- TASK STATEMENT
Go through the data below. Pull out every line that has the word "acids".

- Data extracted from a collection
┌──

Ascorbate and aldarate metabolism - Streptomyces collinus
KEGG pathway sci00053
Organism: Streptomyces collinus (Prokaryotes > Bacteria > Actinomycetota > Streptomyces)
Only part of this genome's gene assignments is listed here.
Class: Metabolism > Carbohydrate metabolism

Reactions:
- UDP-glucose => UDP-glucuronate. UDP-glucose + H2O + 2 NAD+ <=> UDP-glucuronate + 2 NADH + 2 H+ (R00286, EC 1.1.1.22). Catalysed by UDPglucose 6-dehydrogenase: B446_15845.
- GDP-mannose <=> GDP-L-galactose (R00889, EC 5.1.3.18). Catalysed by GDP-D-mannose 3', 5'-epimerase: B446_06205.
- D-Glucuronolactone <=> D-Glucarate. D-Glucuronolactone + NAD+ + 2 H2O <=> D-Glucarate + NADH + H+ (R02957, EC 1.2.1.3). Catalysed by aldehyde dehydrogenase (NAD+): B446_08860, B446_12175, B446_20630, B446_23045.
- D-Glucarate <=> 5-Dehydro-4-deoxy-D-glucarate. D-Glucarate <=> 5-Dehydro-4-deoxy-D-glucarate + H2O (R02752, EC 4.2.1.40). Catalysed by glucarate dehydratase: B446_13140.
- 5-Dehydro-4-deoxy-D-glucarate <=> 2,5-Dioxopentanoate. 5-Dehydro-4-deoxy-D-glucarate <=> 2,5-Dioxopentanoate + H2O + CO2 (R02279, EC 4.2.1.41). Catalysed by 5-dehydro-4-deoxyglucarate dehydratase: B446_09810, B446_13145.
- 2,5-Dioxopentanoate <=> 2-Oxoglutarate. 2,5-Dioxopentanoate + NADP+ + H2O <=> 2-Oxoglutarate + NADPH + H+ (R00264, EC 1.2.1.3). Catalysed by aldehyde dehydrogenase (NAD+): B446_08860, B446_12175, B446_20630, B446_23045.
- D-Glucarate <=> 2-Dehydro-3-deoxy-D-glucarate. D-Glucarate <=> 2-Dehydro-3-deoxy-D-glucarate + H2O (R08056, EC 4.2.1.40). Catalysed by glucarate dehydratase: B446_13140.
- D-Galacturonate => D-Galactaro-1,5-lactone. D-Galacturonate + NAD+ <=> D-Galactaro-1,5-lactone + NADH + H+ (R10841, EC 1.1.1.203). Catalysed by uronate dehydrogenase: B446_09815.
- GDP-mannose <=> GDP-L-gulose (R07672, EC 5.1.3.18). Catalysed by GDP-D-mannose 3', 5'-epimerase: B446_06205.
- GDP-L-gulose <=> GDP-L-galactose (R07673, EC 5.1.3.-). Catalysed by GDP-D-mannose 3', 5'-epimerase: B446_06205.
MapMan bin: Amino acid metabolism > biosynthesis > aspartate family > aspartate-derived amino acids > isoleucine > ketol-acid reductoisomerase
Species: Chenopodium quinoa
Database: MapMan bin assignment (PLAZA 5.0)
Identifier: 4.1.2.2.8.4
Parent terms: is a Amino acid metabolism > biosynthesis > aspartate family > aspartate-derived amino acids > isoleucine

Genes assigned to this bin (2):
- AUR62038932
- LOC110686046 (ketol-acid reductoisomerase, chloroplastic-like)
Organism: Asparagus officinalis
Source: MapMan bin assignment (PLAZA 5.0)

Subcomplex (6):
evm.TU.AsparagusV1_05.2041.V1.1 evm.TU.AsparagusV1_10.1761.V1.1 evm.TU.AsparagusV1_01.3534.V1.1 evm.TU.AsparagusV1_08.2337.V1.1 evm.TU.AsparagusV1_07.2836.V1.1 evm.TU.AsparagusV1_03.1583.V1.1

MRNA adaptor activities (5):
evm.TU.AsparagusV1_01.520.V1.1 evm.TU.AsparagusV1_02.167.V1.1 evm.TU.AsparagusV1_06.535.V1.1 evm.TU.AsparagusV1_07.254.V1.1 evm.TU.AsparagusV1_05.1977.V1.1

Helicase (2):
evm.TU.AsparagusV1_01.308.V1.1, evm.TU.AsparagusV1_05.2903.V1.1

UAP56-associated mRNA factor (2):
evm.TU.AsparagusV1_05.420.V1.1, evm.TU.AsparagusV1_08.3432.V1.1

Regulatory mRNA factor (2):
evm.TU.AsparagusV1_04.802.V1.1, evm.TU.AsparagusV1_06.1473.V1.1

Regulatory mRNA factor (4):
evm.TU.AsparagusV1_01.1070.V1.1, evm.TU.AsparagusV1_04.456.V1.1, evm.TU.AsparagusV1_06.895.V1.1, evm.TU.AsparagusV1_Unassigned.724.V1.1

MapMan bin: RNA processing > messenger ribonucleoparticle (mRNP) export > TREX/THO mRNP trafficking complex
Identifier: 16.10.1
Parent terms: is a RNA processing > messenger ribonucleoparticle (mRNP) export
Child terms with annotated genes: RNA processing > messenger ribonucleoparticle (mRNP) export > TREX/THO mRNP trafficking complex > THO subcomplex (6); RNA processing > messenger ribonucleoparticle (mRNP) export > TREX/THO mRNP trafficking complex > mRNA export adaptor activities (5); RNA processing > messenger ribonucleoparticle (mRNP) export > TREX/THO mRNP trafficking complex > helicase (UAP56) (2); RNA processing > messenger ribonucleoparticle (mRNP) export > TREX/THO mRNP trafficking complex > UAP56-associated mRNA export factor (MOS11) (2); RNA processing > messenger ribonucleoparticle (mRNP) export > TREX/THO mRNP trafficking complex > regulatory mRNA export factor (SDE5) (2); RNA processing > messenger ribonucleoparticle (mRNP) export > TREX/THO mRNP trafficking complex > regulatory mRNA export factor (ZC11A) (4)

└──
┌──

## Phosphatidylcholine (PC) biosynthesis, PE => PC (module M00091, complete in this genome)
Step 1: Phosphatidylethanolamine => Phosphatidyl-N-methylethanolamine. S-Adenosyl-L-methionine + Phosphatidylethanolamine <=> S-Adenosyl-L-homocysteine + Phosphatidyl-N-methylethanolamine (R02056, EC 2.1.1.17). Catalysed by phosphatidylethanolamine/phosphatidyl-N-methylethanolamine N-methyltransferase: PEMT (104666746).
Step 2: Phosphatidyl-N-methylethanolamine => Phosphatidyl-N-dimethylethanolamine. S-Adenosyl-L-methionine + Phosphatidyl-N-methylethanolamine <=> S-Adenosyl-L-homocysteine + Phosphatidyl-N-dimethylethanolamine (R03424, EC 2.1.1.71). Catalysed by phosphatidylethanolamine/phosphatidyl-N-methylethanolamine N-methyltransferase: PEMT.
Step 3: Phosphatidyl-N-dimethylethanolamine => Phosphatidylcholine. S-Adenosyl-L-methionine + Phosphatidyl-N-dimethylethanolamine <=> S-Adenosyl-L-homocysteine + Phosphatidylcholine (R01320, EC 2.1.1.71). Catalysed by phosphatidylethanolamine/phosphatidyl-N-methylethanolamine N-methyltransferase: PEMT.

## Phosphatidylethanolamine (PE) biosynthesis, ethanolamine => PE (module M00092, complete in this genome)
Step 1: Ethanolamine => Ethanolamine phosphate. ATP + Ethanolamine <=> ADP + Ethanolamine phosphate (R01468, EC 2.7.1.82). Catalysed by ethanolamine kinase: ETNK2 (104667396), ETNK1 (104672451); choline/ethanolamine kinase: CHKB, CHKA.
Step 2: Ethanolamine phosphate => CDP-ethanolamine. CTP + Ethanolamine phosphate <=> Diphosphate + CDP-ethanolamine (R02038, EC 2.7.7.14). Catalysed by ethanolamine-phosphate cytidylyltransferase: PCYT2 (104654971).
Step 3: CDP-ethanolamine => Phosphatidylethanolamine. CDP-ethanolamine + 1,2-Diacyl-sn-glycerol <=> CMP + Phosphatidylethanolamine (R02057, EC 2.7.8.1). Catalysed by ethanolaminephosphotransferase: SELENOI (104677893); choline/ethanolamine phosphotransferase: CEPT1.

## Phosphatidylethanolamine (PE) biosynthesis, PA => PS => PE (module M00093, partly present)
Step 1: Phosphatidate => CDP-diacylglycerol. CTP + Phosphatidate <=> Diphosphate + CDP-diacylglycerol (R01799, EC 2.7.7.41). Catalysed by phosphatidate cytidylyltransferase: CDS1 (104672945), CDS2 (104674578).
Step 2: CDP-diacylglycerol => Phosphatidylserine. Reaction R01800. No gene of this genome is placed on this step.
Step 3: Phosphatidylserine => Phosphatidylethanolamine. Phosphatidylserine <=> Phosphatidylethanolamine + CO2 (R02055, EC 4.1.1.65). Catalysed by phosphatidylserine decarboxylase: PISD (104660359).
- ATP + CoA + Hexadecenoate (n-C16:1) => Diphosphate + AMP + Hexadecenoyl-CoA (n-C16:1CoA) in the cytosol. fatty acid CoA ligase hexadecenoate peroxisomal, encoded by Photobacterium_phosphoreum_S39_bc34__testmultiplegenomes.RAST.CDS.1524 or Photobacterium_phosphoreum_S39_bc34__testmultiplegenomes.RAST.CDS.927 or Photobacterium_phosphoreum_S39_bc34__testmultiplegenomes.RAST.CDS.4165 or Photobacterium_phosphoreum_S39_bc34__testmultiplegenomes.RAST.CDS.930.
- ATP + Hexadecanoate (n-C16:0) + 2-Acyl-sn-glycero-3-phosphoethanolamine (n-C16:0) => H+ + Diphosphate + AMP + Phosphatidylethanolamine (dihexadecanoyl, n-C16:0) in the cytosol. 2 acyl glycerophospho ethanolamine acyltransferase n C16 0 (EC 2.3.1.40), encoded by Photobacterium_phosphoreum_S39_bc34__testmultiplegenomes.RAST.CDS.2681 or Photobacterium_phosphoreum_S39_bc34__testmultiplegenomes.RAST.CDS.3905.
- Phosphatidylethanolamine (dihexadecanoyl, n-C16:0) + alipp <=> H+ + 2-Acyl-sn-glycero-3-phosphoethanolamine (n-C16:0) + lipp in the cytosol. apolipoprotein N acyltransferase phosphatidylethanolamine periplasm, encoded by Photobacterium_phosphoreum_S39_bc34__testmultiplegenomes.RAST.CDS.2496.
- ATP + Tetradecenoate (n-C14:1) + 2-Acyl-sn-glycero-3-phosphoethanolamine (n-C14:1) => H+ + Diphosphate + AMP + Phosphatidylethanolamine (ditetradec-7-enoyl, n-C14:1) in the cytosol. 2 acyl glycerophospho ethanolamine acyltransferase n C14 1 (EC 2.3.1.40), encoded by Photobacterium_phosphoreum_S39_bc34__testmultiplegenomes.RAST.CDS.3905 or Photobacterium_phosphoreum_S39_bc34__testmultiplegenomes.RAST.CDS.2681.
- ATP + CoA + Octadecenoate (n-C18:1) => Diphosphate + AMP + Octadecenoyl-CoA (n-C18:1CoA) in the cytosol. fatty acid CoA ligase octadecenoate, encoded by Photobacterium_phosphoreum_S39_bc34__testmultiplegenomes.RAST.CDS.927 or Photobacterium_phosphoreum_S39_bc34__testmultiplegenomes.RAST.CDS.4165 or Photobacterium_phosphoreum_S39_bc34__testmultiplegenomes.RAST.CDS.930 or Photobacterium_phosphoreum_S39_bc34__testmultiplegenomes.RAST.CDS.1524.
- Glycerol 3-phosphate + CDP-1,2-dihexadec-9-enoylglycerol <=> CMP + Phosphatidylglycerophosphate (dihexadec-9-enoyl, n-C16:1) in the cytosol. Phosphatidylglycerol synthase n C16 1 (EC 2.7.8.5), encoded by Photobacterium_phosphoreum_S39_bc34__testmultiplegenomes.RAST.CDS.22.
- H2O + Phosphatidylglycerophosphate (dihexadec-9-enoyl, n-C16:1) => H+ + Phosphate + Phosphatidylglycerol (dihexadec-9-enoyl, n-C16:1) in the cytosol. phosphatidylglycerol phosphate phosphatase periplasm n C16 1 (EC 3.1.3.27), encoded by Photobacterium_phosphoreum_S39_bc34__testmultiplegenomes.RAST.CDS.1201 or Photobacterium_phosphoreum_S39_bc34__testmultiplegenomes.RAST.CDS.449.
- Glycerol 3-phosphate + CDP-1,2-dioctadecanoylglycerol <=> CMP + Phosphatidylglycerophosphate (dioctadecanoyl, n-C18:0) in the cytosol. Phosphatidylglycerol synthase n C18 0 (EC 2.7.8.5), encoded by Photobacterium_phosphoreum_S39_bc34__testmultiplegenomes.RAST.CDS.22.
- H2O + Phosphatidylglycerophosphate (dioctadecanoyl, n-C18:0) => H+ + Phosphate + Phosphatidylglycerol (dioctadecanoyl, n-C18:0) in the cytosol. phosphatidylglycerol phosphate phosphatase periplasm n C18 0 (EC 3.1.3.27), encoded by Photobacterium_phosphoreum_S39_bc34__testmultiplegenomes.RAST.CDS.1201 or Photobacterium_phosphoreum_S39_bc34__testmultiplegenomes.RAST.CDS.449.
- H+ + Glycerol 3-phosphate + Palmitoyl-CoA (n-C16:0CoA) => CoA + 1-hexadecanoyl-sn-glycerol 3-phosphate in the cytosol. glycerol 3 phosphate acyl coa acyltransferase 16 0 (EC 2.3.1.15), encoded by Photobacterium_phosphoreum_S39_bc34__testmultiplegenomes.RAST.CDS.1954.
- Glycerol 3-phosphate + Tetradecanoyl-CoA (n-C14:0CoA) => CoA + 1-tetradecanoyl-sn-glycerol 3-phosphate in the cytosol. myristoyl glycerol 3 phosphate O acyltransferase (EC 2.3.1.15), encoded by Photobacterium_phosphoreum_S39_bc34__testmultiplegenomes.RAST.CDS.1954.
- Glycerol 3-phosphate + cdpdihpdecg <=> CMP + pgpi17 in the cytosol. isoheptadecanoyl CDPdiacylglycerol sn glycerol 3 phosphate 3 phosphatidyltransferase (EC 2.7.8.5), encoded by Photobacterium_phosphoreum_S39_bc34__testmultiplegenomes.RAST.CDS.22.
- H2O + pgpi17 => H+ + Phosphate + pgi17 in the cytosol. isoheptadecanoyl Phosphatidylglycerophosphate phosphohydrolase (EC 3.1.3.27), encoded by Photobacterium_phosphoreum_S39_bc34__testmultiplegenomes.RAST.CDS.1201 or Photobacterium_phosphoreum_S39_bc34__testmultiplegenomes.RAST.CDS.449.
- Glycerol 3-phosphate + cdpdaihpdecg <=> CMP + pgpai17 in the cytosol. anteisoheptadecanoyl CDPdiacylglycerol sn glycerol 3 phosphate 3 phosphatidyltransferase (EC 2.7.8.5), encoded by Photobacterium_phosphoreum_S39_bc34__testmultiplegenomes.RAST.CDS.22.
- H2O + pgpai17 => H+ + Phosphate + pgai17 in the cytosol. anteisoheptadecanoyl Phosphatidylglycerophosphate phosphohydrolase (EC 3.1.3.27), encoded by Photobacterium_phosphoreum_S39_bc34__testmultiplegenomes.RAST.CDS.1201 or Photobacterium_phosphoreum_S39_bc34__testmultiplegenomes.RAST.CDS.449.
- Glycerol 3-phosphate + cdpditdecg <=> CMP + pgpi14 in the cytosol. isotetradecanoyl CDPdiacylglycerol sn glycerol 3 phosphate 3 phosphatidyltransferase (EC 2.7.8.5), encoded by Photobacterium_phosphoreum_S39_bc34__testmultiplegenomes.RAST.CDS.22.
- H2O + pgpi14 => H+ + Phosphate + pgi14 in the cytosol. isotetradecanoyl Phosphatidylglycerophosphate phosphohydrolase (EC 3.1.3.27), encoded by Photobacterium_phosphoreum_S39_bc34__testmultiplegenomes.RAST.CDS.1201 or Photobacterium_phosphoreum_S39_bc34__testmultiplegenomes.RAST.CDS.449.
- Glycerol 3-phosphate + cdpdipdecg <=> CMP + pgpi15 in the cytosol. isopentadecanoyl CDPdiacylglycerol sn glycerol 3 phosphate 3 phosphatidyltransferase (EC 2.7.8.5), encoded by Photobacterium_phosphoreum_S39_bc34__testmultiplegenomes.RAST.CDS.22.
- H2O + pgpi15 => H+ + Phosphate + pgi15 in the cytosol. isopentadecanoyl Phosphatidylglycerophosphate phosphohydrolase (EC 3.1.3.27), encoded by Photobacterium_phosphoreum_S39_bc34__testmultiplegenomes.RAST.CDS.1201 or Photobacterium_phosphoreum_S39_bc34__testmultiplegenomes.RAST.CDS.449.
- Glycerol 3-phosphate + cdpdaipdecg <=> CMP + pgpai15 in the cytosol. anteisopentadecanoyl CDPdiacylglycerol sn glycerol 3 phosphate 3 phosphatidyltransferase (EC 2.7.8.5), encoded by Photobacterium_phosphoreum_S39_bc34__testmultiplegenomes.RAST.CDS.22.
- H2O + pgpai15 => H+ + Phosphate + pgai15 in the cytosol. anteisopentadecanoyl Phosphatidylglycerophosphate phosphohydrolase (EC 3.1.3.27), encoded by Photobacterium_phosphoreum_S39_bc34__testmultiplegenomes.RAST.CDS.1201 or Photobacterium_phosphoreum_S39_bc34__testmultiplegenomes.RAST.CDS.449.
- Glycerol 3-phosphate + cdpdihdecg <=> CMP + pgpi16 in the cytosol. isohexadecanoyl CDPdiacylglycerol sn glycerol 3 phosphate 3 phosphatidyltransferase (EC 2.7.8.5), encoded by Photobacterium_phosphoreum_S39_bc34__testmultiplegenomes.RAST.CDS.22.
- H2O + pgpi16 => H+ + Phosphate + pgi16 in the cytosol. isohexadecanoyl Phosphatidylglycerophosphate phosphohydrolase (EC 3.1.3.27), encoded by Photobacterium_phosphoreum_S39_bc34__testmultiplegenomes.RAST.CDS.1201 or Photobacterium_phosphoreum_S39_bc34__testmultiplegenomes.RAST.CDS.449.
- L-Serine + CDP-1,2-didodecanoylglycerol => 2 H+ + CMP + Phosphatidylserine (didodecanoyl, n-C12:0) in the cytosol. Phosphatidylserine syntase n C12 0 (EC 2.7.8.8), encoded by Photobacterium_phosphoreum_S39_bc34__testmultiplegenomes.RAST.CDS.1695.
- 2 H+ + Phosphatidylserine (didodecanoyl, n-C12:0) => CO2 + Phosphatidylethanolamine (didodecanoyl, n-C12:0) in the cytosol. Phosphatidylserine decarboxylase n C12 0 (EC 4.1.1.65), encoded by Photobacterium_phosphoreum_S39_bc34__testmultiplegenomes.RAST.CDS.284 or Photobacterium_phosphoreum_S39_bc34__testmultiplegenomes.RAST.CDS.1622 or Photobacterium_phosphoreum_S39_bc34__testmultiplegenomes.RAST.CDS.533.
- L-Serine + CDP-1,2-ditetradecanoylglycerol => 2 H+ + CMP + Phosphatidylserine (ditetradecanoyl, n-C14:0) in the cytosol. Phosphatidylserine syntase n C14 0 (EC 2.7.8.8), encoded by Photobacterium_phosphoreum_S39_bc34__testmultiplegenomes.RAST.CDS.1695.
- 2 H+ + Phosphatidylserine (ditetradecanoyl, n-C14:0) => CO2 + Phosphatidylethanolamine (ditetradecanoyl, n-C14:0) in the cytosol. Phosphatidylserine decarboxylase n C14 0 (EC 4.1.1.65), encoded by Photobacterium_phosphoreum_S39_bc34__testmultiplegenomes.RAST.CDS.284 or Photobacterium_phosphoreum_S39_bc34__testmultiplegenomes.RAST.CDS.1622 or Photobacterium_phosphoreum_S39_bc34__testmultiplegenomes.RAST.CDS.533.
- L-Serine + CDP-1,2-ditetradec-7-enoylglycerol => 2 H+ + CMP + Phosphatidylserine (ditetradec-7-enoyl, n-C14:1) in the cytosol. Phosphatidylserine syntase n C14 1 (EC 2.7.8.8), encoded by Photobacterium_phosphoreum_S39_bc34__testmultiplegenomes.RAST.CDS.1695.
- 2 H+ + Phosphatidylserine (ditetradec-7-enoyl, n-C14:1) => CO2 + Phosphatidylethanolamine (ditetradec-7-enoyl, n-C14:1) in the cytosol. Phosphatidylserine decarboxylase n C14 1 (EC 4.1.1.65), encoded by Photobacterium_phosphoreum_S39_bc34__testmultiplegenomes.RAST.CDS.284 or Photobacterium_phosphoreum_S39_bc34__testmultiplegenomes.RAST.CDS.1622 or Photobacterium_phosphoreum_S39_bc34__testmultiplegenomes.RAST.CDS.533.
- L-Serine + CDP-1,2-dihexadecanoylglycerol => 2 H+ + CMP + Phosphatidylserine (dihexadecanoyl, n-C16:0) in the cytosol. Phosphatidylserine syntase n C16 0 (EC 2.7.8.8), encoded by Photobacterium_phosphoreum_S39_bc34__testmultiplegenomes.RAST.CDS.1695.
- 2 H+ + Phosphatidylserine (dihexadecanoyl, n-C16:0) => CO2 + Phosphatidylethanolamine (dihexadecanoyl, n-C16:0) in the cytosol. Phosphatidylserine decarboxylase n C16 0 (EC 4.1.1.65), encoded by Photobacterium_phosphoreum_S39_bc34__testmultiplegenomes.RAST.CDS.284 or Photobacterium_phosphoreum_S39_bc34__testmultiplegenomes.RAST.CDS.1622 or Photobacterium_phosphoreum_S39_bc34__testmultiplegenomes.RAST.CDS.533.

└──

- WRITTEN REPLY
MapMan bin: Amino acid metabolism > biosynthesis > aspartate family > aspartate-derived amino acids > isoleucine > ketol-acid reductoisomerase
Parent terms: is a Amino acid metabolism > biosynthesis > aspartate family > aspartate-derived amino acids > isoleucine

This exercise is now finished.